Five Reasons Why Bartending is Harder After You Finish College

The RestWants Blog

Getting your college degree is a huge milestone, and you worked hard to accomplish it. So why does working in hospitality suck so much for new graduates?

For six years, I went to college full-time while bartending…full-time. It was brutal and harrowing, and certainly took a toll on my overall well-being. I was perpetually exhausted, I missed every big party/holiday/vacation with my friends, and was so constantly busy that healthy eating and exercise took a back seat to studying and writing papers. I watched the second half of my twenties disappear in the blink of an eye.
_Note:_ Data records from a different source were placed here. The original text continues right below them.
MNXR62270_i | H(+) + N-acetylglucosamine--N-acetylmuramyl-(pentapeptide) pyrophosphoryl-decaprenol + UDP <=> N-acetylmuramoyl-pentapeptide-diphospho-decaprenol + UDP-N-acetyl-alpha-D-glucosamine(2-) | intracellular | 2.4.1.227 | MetaCyc_GHTO_844_MONOMER | -
MNXR62269_i | UDP-N-acetylmuramoyl-L-alanyl-D-glutamyl-6-carboxy-L-lysyl-D-alanyl-D-alanine + trans,octacis-decaprenyl phosphate <=> N-acetylmuramoyl-pentapeptide-diphospho-decaprenol + UMP(2-) | intracellular | 2.7.8.- | MetaCyc_GHTO_841_MONOMER | -
MNXR14429_i | H(+) + 2 H(+) + UMP(2-) + 2 phosphate <=> UTP (3-) + 2 H2O | intracellular | 3.1.3.2, 3.6.1.29, 3.6.1.5 | - | -
Tyrosine metabolism in Staphylococcus aureus M1
Subsystem of AGORA2 Staphylococcus aureus M1, a genome-scale metabolic model of Staphylococcus aureus M1, version 2.01. It holds 3 reactions and 4 genes.

- NAD+ + Prephenate => 3-(4-hydroxyphenyl)pyruvate + CO2 + NADH in the cytosol. prephenate dehydrogenase (EC 1.3.1.12), encoded by 1305598.3.1263_15.peg.
- 2-Oxoglutarate + L-tyrosine <=> 3-(4-hydroxyphenyl)pyruvate + L-glutamate in the cytosol. Tyrosine Transaminase (EC 2.6.1.1, 2.6.1.5, 2.6.1.57, 2.6.1.9), encoded by 1305598.3.1925_21.peg or 1305598.3.712_17.peg.
- NADP+ + Prephenate => 3-(4-hydroxyphenyl)pyruvate + CO2 + NADPH in the cytosol. PrephenateNADP+ oxidoreductase(decarboxylating) (EC 1.3.1.13), encoded by BN843_RS06750.

Genes: 1305598.3.1263_15.peg, BN843_RS06750, 1305598.3.1925_21.peg, 1305598.3.712_17.peg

However, I recently finished grad school and got that magic “Do Not Bend” envelope in the mail with my masters degree. The next day, I strolled into my restaurant job wearing my newly-framed degree around my neck like Flavor Flav, ate onion rings off customers’ plates, rang in thirty raspberry mojitos on a fake ticket, deleted our OpenTable reservations for the next two months, changed the classical background music to “Highway to the Danger Zone” (on loop), and gave the general manger the finger as I exited with two trays of Halibut Oscar. After all, I’m a college grad now, and this industry is for losers! You can mail my last paycheck to my new address on Wall Street, suckas.

It's time for you all to suck it.
It’s time for you all to suck it.

That’s how it should have happened, anyway. In reality, I’m still slingin’ drinks night after night, almost as if nothing changed. Except that, strangely, bartending is way worse now that I have my degree. Here’s five reasons why bartending is harder after you finish college:

    1.  You’re (officially) smarter than your boss.

I’ve had remarkably stupid managers during my time in this business. I’ve had general managers – whom are master sommeliers with decades of experience – unable to compose a simple memo. I’ve seen successful restaurant owners send out weekly emails to guests with only two or three words spelled correctly. I once had the bar manager of an Irish pub tell me to walk around with a bottle of 99 Bananas schnapps and solicit every guest for five dollar shots. I’ve even had a chef explain that keeping ducks in cages with feeding tubes is “good for them”, because fois gras only comes from “happy ducks”. It’s harder to swallow all this when you have a degree as physical proof that you are smarter than the people ordering you around.

2.  You’re serving drinks to people who make twice as much money as you (and work half as hard).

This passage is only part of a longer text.